Electron Transport Through Molecules

Transport of low energy electrons in organic materials has a wide range of possible applications in sensoric or molecular electronic technologies. There are also important implications for the understanding of radiation damage in biological tissue.

We are studying electron transport processes through biological molecules (DNA, peptides) with scanning tunnelling microscopy (STM) under controlled humidity and temperature. Effects of molecular linker groups, polymeric sequence, molecular orientation, structure and conformation and also the concentration of counter ions in an aqueous environment can affect electron transport properties. A study of electron transport through DNA containing deoxyuridine with chemically enhanced donor properties was published in Ref. 1. The strands are bound to an Au surface with a thiol group and organized in a self assembled monolayer as shown schematically in figure 1.

Figure 1. Schematic STM situation with a self assembled monolayer of short double stranded DNA.

The length of the DNA strands makes an obvious difference in such experiments. Compared to the rigid double stranded dsDNA (persistence length ≈ 50 nm) of figure 1, single stranded ssDNA (persistence length ≈ 4 nm) of 50 bases are more bent and entangled to some degree due to a higher flexibility and length. Figure 2 shows results from current / voltage measurements on such ssDNA surrounded by H2O molecules at full surface coverage in comparison with a water film on a clean Au(111) surface. The distributions of slopes of IV curves between ± 15 mV were obtained with more than 1000 scans. Obviously there is lower conductivity through the DNA molecules than through water on clean Au. A strong peak at around slope "0" can be related to the presence of a DNA bandgap, which was not observed with 18 base or shorter strands.

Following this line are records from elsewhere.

Otsujito extract (JP18)
KEGG drug D06926
Also called: Otsujito

Properties:
* Component: Rhubarb, Glycyrrhiza, Bupleurum root, Scutellaria root, Cimicifuga rhizome, Japanese angelica root

Efficacy:
* Hemorrhoid, Hemostatic, Laxative

Classification:
* Therapeutic category of drugs in Japan > 5  Crude drugs and Chinese medicine formulations > 52  Traditional Chinese medicines > 520  Traditional Chinese medicines > 5200  Traditional Chinese medicines
* Classification of Japanese OTC drugs > Kampo preparations > 78 Kampo formulas (210 formulas)
* Risk category of Japanese OTC drugs > Second-class OTC drugs > TCM formulas > Otsujito
* Traditional Chinese Medicine in Japan > Formulas > Purgative formulas > Purgative formulas
* Traditional Chinese Medicine in Japan > Formulas > Formulas for clearing heat > Formulas for clearing heat
* Traditional Chinese Medicine in Japan > Formulas > Other formulas > Formulas for hemorrhoid treatment
* Drugs listed in the Japanese Pharmacopoeia > Crude drugs

Comment:
* Therapeutic category: 5200
* Product: D06926<JP>

Cross-references:
* PubChem: 51091268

Figure 2. Comparison of slope distributions through 0 V from current voltage measurements.

Figure 3 shows a sample with lithographically produced Au dots on an oxidized Ti surface. Charge transfer properties of the two marked dots were measured with current-voltage scans and averaged with the ± 3σ standard deviation given for the lowest voltages of t he scans. Conductivity through the dots can vary significantly and the oxide layer underneath causes a conductivity gap of about ± 500 mV but a clear reduction of conductivity at higher potentials is observed when the dots are covered with 50 base ssDNA.

With a particular interest in the development of advanced spectroscopic methods, we are using home built instrumentation and controller software, which are adjustable to special experimental requirements and new modes of data acquisition and processing. Small currents of about 0.5 pA up to the milliamp region can be measured with excellent accuracy. We investigate topographic structures with sub nanometer resolution and distance / current or voltage / current characteristics in combination with chemical or geometrical sample parameters. A special feature of our microscope is the optical access to the tunnelling gap from underneath using semitransparent samples, which allows us to carry out accurate positioning of nano structured surfaces under the probe tip and study effects from optical excitation in an evanescent field.

Figure 3. Lithographically produced Au dots on TiOx with current-voltage measurements with and without 50 base ssDNA.